WORK TASK =
Would you please transcribe, exactly as written, the lines of the entries below starting at the one that holds "- SRC (SRC proto-oncogene, non-receptor" and ending at the one that holds "PNLIP, MTTP, APOE, PNPLA4, CPT1B, CPT1A, APOB, LIPE, MOGAT3", both included?

:::

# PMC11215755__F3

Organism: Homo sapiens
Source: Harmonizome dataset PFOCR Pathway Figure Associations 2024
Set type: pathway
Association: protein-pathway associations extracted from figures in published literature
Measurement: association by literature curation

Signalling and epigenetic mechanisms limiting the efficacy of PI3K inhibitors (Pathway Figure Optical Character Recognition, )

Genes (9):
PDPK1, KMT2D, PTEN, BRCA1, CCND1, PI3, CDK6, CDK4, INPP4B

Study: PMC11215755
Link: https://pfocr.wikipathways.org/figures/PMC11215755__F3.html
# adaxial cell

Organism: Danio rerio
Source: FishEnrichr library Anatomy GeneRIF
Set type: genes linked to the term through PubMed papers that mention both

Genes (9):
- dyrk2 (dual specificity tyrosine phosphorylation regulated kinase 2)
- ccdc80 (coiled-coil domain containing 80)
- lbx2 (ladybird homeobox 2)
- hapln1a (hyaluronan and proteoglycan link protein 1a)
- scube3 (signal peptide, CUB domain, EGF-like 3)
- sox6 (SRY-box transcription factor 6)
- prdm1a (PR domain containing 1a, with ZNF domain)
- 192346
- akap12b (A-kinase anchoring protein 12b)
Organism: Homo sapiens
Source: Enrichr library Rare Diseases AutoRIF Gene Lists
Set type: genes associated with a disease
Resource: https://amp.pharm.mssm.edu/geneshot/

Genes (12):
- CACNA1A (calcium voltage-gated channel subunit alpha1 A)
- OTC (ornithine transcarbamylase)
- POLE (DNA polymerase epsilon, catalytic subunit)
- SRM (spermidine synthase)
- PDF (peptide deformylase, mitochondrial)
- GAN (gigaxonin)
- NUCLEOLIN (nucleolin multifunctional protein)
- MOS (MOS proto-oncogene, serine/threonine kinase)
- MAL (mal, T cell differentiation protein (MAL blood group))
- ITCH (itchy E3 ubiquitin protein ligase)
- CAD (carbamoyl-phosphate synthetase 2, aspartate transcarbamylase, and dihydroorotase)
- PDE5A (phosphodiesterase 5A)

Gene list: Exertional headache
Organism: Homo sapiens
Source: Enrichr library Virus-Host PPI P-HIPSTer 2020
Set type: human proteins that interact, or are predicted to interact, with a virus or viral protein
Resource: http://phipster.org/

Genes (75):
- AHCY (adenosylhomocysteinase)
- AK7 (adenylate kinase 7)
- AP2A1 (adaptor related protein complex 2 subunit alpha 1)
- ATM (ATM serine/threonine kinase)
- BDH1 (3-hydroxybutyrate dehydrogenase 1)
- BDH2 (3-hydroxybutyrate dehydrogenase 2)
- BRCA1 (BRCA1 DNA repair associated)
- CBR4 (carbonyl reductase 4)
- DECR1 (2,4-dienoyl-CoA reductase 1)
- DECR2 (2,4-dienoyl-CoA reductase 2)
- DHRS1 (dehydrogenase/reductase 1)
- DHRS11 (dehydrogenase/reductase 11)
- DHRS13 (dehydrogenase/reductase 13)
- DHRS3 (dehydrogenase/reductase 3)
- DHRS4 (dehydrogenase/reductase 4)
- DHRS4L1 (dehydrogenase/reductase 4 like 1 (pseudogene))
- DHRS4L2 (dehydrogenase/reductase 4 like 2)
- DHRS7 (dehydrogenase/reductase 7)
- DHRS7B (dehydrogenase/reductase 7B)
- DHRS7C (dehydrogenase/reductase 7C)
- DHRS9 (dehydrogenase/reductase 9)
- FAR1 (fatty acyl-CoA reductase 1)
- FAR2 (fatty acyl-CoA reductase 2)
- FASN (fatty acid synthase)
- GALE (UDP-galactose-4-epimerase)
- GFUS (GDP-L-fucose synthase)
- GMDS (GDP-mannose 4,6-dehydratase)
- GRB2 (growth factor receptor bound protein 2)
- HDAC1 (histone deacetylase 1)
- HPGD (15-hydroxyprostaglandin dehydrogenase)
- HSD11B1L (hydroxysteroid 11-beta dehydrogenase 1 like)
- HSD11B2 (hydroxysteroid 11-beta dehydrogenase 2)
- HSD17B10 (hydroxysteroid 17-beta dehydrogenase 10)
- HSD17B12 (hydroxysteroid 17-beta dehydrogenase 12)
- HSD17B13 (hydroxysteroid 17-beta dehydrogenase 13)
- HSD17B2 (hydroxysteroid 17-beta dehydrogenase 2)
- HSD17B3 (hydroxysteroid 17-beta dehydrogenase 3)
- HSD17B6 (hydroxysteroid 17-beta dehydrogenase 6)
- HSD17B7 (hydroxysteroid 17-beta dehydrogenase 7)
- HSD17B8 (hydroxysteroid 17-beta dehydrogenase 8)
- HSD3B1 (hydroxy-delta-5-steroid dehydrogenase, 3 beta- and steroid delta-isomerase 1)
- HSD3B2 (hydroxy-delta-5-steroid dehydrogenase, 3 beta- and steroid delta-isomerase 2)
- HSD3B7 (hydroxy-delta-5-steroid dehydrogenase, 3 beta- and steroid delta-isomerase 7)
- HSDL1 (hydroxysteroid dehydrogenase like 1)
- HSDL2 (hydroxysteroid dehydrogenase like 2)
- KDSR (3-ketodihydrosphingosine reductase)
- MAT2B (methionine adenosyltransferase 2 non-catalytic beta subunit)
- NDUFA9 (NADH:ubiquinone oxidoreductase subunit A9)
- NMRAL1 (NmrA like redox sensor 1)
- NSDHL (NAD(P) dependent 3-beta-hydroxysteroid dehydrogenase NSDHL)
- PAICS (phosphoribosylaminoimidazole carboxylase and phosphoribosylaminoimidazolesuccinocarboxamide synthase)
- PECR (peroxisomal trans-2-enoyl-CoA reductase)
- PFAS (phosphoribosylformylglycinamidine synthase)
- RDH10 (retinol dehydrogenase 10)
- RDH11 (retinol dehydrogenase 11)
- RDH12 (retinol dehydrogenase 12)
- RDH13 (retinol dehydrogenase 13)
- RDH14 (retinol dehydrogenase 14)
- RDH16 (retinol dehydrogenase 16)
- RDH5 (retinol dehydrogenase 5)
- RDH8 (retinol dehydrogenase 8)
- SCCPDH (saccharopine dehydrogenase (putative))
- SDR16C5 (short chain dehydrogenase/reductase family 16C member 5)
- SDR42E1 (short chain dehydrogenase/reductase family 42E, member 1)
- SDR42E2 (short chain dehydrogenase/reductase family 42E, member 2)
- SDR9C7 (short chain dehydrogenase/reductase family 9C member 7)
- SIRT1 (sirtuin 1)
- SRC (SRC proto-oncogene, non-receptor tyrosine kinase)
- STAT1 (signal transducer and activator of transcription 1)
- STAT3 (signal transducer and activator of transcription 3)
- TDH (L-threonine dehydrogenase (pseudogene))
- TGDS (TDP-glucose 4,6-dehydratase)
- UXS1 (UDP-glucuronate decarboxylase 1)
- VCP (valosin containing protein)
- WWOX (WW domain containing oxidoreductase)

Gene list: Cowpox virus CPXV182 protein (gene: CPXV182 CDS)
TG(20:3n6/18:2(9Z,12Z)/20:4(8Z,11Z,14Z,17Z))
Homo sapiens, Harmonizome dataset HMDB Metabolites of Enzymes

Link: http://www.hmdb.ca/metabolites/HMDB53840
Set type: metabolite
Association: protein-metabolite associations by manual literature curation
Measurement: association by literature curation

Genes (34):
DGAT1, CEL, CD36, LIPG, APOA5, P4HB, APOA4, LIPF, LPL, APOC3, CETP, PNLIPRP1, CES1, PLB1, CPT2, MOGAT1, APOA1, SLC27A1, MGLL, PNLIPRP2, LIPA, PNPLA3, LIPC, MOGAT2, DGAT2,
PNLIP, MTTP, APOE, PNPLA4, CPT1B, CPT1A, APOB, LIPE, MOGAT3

:::

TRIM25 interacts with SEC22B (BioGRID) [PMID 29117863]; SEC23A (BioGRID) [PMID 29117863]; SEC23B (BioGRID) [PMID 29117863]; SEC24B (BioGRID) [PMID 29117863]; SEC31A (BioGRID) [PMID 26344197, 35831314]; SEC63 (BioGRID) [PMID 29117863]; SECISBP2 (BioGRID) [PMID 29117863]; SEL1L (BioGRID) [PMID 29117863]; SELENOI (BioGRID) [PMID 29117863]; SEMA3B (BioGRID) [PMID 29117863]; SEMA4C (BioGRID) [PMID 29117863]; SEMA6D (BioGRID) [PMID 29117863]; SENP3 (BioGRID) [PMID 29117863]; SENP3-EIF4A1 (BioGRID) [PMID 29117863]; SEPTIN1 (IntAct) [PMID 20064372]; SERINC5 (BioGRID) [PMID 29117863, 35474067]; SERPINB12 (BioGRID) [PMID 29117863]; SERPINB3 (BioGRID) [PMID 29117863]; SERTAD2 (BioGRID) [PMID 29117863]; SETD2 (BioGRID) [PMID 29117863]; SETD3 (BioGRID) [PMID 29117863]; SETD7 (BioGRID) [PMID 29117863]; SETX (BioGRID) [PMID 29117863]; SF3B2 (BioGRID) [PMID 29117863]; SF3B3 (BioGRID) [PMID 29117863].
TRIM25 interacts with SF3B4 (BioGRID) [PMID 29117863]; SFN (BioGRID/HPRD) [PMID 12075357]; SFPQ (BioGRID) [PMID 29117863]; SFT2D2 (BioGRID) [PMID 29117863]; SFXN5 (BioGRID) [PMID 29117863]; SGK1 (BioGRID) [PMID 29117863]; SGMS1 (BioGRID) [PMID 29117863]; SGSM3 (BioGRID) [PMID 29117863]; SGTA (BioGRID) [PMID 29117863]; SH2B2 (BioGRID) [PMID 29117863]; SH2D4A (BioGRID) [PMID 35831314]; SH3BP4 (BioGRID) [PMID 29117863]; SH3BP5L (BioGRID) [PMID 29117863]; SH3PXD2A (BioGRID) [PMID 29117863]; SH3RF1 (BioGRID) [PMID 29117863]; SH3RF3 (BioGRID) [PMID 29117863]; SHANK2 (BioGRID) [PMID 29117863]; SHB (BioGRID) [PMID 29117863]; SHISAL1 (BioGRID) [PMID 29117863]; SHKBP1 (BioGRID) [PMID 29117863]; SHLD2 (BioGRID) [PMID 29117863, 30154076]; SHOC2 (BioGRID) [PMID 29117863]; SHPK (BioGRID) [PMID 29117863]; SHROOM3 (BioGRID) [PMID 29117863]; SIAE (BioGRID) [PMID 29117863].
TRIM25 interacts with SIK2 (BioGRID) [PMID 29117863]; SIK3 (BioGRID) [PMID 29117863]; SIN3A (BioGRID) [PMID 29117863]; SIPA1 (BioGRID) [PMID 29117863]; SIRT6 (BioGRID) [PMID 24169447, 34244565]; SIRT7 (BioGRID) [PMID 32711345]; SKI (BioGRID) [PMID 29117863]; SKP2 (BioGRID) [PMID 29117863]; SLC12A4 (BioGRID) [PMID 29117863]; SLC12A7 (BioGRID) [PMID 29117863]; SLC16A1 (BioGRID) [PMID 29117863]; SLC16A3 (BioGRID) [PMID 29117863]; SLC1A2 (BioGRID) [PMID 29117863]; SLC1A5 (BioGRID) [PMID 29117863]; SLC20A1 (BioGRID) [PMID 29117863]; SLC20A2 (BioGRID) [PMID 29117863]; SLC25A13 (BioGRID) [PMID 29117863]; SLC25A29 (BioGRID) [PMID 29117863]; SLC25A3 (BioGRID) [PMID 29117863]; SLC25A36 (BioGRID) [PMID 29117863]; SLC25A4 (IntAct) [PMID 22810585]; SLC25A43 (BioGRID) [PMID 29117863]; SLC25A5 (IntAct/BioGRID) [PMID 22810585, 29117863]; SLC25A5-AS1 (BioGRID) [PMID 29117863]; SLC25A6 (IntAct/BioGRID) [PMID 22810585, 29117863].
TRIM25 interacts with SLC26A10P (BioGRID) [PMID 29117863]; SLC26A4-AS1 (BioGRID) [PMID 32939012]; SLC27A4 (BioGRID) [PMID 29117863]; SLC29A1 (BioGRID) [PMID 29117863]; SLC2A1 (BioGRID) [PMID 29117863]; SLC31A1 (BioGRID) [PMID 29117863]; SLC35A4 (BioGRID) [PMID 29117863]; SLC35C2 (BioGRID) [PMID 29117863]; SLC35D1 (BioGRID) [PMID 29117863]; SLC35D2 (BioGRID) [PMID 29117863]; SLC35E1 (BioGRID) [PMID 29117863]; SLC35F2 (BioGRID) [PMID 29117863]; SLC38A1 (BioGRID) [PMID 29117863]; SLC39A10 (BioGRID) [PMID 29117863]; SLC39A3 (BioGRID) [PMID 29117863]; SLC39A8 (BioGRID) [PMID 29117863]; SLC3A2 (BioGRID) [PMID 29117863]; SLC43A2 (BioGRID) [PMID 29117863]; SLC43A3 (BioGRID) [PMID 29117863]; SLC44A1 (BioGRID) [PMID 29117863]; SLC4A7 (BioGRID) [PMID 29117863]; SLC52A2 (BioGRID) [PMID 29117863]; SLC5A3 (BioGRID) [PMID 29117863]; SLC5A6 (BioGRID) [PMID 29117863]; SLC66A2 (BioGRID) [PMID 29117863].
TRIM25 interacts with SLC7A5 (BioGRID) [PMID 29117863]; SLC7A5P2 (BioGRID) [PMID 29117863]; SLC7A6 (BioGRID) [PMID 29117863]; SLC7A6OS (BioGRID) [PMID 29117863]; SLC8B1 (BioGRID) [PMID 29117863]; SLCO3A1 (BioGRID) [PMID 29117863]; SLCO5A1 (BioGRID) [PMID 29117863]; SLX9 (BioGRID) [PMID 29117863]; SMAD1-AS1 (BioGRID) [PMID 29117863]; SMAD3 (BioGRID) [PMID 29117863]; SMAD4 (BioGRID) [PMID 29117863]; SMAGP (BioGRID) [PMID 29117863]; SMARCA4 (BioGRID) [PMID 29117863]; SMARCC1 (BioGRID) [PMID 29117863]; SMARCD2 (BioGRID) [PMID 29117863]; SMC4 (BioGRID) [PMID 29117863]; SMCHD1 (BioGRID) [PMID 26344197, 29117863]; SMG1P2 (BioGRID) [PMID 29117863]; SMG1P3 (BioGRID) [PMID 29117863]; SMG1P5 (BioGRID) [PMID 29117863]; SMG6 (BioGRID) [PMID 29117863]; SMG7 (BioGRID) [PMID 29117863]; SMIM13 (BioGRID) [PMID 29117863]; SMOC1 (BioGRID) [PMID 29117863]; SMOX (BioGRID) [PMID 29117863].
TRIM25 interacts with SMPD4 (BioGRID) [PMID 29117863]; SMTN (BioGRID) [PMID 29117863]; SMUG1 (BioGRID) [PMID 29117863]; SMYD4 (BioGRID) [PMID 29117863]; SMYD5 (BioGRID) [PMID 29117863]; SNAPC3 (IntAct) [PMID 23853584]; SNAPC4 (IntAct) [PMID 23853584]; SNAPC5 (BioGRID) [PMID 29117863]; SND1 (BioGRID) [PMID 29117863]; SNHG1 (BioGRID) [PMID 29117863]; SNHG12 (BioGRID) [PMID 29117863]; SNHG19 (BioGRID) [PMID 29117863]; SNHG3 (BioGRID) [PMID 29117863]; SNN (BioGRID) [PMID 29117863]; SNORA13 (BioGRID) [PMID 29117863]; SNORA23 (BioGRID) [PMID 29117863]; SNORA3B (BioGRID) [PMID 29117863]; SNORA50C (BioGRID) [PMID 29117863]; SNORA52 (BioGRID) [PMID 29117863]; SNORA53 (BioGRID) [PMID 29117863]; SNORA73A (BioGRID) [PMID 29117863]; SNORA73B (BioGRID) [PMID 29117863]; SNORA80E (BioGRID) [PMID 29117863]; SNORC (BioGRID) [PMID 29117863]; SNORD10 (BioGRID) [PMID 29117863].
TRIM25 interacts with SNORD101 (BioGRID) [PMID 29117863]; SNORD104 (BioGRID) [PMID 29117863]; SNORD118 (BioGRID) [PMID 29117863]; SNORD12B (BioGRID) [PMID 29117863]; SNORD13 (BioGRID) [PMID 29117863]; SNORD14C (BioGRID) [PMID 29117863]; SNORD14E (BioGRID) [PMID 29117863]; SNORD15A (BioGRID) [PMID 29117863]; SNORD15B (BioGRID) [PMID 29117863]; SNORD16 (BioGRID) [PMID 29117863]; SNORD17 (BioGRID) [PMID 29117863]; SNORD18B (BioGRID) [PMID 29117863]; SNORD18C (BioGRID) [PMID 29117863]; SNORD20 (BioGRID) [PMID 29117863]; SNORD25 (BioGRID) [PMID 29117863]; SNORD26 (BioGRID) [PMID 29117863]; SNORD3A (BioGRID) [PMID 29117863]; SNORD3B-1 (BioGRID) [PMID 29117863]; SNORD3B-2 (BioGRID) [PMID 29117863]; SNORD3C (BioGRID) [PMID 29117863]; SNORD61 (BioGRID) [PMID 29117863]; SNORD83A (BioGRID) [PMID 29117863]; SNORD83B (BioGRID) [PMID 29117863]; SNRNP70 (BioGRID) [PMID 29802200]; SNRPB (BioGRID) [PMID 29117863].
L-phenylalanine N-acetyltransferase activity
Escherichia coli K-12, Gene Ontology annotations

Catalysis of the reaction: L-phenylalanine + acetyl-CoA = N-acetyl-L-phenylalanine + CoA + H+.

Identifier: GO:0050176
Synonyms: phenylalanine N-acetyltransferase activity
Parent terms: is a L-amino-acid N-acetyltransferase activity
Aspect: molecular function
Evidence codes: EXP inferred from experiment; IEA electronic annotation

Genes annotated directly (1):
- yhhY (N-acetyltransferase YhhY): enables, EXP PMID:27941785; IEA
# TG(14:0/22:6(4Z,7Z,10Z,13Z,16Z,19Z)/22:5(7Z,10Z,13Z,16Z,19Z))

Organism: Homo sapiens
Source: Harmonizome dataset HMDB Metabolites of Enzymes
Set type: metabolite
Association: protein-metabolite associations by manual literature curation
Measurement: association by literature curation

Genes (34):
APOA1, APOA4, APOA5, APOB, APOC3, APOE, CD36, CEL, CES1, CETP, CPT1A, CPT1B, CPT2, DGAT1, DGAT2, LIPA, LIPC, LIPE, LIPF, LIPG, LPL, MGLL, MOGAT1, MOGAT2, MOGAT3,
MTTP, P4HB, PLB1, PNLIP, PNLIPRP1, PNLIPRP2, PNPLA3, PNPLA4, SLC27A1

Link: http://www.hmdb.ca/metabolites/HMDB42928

:::

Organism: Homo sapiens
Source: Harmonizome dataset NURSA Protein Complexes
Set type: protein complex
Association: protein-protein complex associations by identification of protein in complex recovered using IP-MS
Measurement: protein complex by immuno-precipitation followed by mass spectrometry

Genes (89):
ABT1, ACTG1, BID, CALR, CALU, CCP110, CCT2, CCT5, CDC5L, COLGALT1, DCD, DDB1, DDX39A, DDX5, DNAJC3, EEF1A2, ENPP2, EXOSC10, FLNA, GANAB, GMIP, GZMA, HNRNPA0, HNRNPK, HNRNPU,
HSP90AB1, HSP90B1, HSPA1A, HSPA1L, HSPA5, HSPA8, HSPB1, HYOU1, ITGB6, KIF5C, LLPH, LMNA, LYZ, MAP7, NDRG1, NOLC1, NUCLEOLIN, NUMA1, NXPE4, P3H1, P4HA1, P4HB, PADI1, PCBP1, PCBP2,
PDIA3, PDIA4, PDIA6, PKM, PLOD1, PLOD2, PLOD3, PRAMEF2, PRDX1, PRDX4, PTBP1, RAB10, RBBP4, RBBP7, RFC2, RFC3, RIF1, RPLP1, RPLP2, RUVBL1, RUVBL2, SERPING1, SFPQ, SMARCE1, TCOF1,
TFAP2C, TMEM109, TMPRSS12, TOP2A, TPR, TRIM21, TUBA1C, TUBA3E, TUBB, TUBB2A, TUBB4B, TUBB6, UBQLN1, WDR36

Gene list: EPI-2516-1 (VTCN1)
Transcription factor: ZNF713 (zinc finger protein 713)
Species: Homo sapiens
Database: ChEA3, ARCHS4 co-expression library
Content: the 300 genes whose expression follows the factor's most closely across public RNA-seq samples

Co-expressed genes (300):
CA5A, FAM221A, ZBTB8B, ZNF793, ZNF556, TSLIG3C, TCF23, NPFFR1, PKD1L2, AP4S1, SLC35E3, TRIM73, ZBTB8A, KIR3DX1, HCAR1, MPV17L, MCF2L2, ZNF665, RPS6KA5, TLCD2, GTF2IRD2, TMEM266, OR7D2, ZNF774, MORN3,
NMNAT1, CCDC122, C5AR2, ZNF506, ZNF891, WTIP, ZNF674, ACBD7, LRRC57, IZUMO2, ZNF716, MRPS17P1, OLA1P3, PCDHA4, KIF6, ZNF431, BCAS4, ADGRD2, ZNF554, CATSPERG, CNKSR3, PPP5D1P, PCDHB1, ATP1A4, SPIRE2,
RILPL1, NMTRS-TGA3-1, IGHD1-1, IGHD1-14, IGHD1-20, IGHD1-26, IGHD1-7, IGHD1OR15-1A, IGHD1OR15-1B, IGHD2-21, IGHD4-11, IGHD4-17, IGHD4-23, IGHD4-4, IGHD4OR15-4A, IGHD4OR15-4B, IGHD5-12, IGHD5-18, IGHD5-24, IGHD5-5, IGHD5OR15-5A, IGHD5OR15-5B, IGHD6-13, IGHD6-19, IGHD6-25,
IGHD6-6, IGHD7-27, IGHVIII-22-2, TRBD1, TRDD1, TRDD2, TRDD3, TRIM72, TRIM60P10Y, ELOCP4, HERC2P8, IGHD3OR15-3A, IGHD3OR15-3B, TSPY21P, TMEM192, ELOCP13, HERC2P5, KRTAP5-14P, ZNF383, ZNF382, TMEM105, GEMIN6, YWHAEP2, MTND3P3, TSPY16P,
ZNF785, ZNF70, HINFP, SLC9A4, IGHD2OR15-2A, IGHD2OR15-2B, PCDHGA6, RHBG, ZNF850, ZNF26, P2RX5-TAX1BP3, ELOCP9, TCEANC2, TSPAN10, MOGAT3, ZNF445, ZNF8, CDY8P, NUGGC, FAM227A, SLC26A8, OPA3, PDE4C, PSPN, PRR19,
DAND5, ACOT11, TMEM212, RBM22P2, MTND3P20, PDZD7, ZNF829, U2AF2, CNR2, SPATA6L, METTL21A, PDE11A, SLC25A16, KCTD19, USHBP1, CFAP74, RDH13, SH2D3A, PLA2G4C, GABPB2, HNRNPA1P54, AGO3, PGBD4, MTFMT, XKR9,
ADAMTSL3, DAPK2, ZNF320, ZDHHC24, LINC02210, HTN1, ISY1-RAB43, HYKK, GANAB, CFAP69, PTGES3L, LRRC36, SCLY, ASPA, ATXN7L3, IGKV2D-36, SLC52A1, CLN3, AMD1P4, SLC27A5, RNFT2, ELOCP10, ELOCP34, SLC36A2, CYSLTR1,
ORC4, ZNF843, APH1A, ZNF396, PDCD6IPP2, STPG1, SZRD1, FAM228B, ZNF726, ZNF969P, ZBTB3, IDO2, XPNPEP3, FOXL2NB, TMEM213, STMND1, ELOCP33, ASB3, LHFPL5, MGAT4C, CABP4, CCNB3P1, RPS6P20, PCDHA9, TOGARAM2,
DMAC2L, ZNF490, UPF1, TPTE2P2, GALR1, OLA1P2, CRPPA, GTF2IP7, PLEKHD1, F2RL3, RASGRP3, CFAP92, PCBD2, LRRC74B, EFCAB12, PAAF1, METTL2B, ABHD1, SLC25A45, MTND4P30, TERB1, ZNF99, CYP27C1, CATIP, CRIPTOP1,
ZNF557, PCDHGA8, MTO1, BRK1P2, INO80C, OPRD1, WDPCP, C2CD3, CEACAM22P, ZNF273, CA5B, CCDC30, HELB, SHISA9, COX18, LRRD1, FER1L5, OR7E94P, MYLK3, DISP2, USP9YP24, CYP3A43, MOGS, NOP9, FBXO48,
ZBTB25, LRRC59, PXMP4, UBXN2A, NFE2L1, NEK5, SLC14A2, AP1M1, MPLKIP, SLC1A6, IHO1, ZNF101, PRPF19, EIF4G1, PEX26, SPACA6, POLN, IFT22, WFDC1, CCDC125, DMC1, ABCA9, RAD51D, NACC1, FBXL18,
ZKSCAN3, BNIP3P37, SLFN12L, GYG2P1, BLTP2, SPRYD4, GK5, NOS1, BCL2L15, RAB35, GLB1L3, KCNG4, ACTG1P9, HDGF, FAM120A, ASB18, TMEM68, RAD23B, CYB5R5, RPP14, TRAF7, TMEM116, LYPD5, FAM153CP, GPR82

:::

ANSWER SECTION =
- SRC (SRC proto-oncogene, non-receptor tyrosine kinase)
- STAT1 (signal transducer and activator of transcription 1)
- STAT3 (signal transducer and activator of transcription 3)
- TDH (L-threonine dehydrogenase (pseudogene))
- TGDS (TDP-glucose 4,6-dehydratase)
- UXS1 (UDP-glucuronate decarboxylase 1)
- VCP (valosin containing protein)
- WWOX (WW domain containing oxidoreductase)

Gene list: Cowpox virus CPXV182 protein (gene: CPXV182 CDS)
TG(20:3n6/18:2(9Z,12Z)/20:4(8Z,11Z,14Z,17Z))
Homo sapiens, Harmonizome dataset HMDB Metabolites of Enzymes

Link: http://www.hmdb.ca/metabolites/HMDB53840
Set type: metabolite
Association: protein-metabolite associations by manual literature curation
Measurement: association by literature curation

Genes (34):
DGAT1, CEL, CD36, LIPG, APOA5, P4HB, APOA4, LIPF, LPL, APOC3, CETP, PNLIPRP1, CES1, PLB1, CPT2, MOGAT1, APOA1, SLC27A1, MGLL, PNLIPRP2, LIPA, PNPLA3, LIPC, MOGAT2, DGAT2,
PNLIP, MTTP, APOE, PNPLA4, CPT1B, CPT1A, APOB, LIPE, MOGAT3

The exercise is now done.